AAV2-MPRO improves skeletal muscle healing at 4 weeks after injury. A: Masson's trichrome staining shows that fibrotic tissue (blue) exists at the muscle injury site. B: Fibrosis in the AAV2-MPRO–treated injured muscles was significantly less than the untreated control. Original magnification, ×200. C: Collagen IV (green) and MPRO (red) double-immunostaining shows a strong MPRO signal in the cytoplasm of the fibers of AAV2-MPRO transduced muscle. D: AAV2-MPRO transduced GMs gained significantly more weight than the GM controls. E: H&E staining revealed muscle hypertrophy in the AAV2-MPRO–treated injured muscles.

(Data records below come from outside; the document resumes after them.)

# developmental and epileptic encephalopathy 99

Organism: Xenopus tropicalis
Source: Alliance of Genome Resources disease annotations
Evidence codes: IEA electronic annotation

A developmental and epileptic encephalopathy characterized by onset of seizures in early childhood that has material basis in heterozygous mutation in the ATP1A3 gene on chromosome 19q13.

Associated genes (1):
- atp1a3 (ATPase, Na+/K+ transporting, alpha 3 polypeptide): implicated via orthology, IEA based on ATP1A3 (Hsa)

Identifier: DOID:0070385
Synonyms: DEE99; early infantile epileptic encephalopathy 99
Parent terms: is a autosomal dominant disease; is a developmental and epileptic encephalopathy
# hypogonadotropic hypogonadism 13 with or without anosmia

Organism: Homo sapiens
Source: Alliance of Genome Resources disease annotations
Evidence codes: IAGP association of genotype and phenotype; IEA electronic annotation

A hypogonadotropic hypogonadism that has material basis in homozygous mutation in the KISS1 gene on chromosome 1q32.

Associated genes (1):
- KISS1 (KiSS-1 metastasis suppressor): implicated via orthology, IEA based on Kiss1 (Mmu) | implicated, IAGP

Identifier: DOID:0090073
Synonyms: HH13; KISS1-RELATED CONDITION
Parent terms: is a autosomal recessive disease; is a hypogonadotropic hypogonadism; is a Olfaction Disorders
Gene set: Infestation (lice, mites)
Species: Homo sapiens
Database: Enrichr library PheWeb 2019
Set type: genes mapped to variants associated with a trait
Resource: http://pheweb.sph.umich.edu/

Genes (17):
ADRA1B, CALCOCO1, CCER1, CYP2C8, DAPP1, GABRB3, PCDH15, PDS5B, PPP1R1B, PPP2R2C, SAMD5, SLC39A10, SPACA7, SQOR, TMEM26, TRDMT1, VIM
Organism: Caenorhabditis elegans
Source: WormEnrichr library PPI Hubs BioGRID 2018
Set type: interaction partners of the named gene

Genes (10):
- ubc-1 (Ubiquitin-conjugating enzyme E2 1)
- srlf-35 (SXP/RAL-2 family protein Ani s 5-like cation-binding domain-containing protein)
- lec-3 (32 kDa beta-galactoside-binding lectin lec-3;Galectin;gaLECtin)
- nekl-2 (Serine/threonine-protein kinase nekl-2)
- T06E6.10 (TIL domain-containing protein)
- apc-2 (Anaphase-promoting complex subunit 2)
- lin-2 (Protein lin-2)
- cest-24 (Carboxylic ester hydrolase)
- dyb-1 (Dystrobrevin-1)
- abu-10 (Activated in Blocked Unfolded protein response)

Gene set: gpd-3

F: A significant increase in the average diameter of the regenerating myofibers was observed in the AAV2-MPRO injected muscles when compared with the controls (**P < 0.01). Original magnification, ×100. G: Frequency histograms show the distribution of regenerating myofibers in the AAV-MPRO–treated and control muscles. Scale bar = 100 μm.